The binocular advantage in visuomotor tasks involving tools

Abstract

We compared performance on three manual-dexterity tasks under monocular and binocular viewing. The tasks were the standard Morrisby Fine Dexterity Test, using forceps to manipulate the items, a modified version of the Morrisby test using fingers, and a "buzz-wire" task in which subjects had to guide a wire hoop around a 3D track without bringing the hoop into contact with the track. In all three tasks, performance was better for binocular viewing.

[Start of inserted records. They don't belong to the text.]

# OFD1
Organism: Homo sapiens

Complexes listed under this subunit:
- KIAA0753-FOR20-OFD1 complex: OFD1, KIAA0753, CEP20 [CORUM; PMID 26643951]
1,7-Dimethylxanthine + NADH + H+ + Oxygen <=> 1-Methylxanthine + NAD+ + Formaldehyde + H2O
KEGG reaction R07959

Equation:
1,7-Dimethylxanthine + NADH + H+ + Oxygen <=> 1-Methylxanthine + NAD+ + Formaldehyde + H2O

Compounds:
- H2O (C00001, H2O)
- NAD+ (C00003, C21H28N7O14P2)
- NADH (C00004, C21H29N7O14P2)
- Oxygen (C00007, O2)
- Formaldehyde (C00067, CH2O)
- H+ (C00080, H)
- 1,7-Dimethylxanthine (C13747, C7H8N4O2)
- 1-Methylxanthine (C16358, C6H6N4O2)

Substrate-product pairs:
- NAD+ / NADH (RC00001)
- Formaldehyde / 1,7-Dimethylxanthine (RC01797)
- 1,7-Dimethylxanthine / 1-Methylxanthine (RC01827)

Pathways:
- Caffeine metabolism (map00232)
- Metabolic pathways (map01100)
- Biosynthesis of secondary metabolites (map01110)

Enzymes:
- (EC 1.13.12.-)

Comment:
- paraxanthine demethylase
Relations of Homo sapiens GDP(3-) in Recon X, through Pathway Commons
These relations were computed from reaction records, so a cited paper may support only one of the underlying steps.

GDP(3-) is produced from GTP(4-) [PMID 12234496, 12600208]; adenosine 5'-monophosphate [PMID 9434148, 11485571]; guanosine 5'-monophosphate(2-) [PMID 17727616]; water [PMID 12234496, 12600208].
GDP(3-) is used to produce ADP [PMID 9099850, 15242782]; ATP(4-) [PMID 177353, 211390, 6248551, 8663313, 17727616]; GTP(4-) [PMID 9099850, 15242782]; adenosine 5'-monophosphate [PMID 9434148, 11485571]; guanosine 5'-monophosphate(2-) [PMID 177353, 211390, 6248551, 8663313, 9556635, 10400613 and 12 more].
GDP(3-) reacts with ADP [PMID 9434148, 11485571, 17727616]; ATP(4-) [PMID 9099850, 15242782]; water [PMID 12234496, 12600208].
Curated chemical-gene interactions, Comparative Toxicogenomics Database
Organism: Carassius auratus

The compound results in decreased activity of protein:
- CAT, GSR (PMID 22444726)
- G6PD (PMID 22534063)

The compound results in increased activity of protein:
- CAT, G6PD (PMID 22444726)
- GSR (PMID 22534063)

Compound: Nickel (MeSH D009532)
Reaction: NAD(P) + androsterone = NAD(P)H + 5alpha-androstan-3,17-dione
Not balanced or not checked.
Compounds:
- NAD(P) (MNXM137; metacycM:NAD-P-OR-NOP), C21H25N7O14P2*, charge -1, SMILES [*]O[C@@H]1[C@H](O)[C@@H](COP(=O)([O-])OP(=O)([O-])OC[C@H]2O[C@@H]([N+]3=CC=CC(C(N)=O)=C3)[C@H](O)[C@@H]2O)O[C@H]1N1C=NC2=C(N)N=CN=C21
- androsterone (MNXM730462; chebi:16032), C19H30O2, charge 0, SMILES C[C@]12CC[C@@H](O)C[C@@H]1CC[C@@H]1[C@@H]2CC[C@]2(C)C(=O)CC[C@@H]12
- NAD(P)H (MNXM162231; metacycM:NADH-P-OR-NOP), C21H26N7O14P2*, charge -2, SMILES [*]O[C@@H]1[C@H](O)[C@@H](COP(=O)([O-])OP(=O)([O-])OC[C@H]2O[C@@H](N3C=CCC(C(N)=O)=C3)[C@H](O)[C@@H]2O)O[C@H]1N1C=NC2=C1N=CN=C2N
- 5alpha-androstan-3,17-dione (MNXM730559; chebi:15994), C19H28O2, charge 0, SMILES C[C@]12CCC(=O)C[C@@H]1CC[C@@H]1[C@@H]2CC[C@]2(C)C(=O)CC[C@@H]12

The same reaction in each source database:
- MetaCyc: androsterone + NAD(P)+ <=> 5alpha-androstanedione + NAD(P)H + H+
- ModelSEED: Androsterone + NAD-P-OR-NOP = H+ + Androstanedione + NADH-P-OR-NOP

Names: androsterone 3-dehydrogenase; 3alpha-hydroxysteroid:NAD(P)+ oxidoreductase (A-specific); 1.1.1.213-RXN.c; 3alpha-hydroxysteroid dehydrogenase (A-specific); 3(or 17)alpha-hydroxysteroid dehydrogenase; 3alpha-hydroxysteroid dehydrogenase (Re-specific); 3alpha-hydroxysteroid 3-dehydrogenase; 3alpha-hydroxysteroid 3-dehydrogenase (Si-specific)
EC numbers: 1.1.1.209 (3(or 17)alpha-hydroxysteroid dehydrogenase); 1.1.1.213 (3alpha-hydroxysteroid dehydrogenase (Re-specific)); 1.1.1.357 (3alpha-hydroxysteroid 3-dehydrogenase); 1.1.1.50 (3alpha-hydroxysteroid 3-dehydrogenase (Si-specific))
Source identifiers: MetaCyc 1.1.1.209-RXN, ModelSEED rxn16865
MetaNetX MNXR114884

The extent of the binocular advantage in individuals did not correlate significantly with their stereoacuity measured on the Randot test. However, the extent of the binocular advantage depended strongly on the task. It was weak when fingers were used on the Morrisby task, stronger with forceps, and extremely strong on the buzz-wire task (fivefold increase in error rate with monocular viewing). We suggest that the 3D buzz-wire game is particularly suitable for assessing binocularly based dexterity.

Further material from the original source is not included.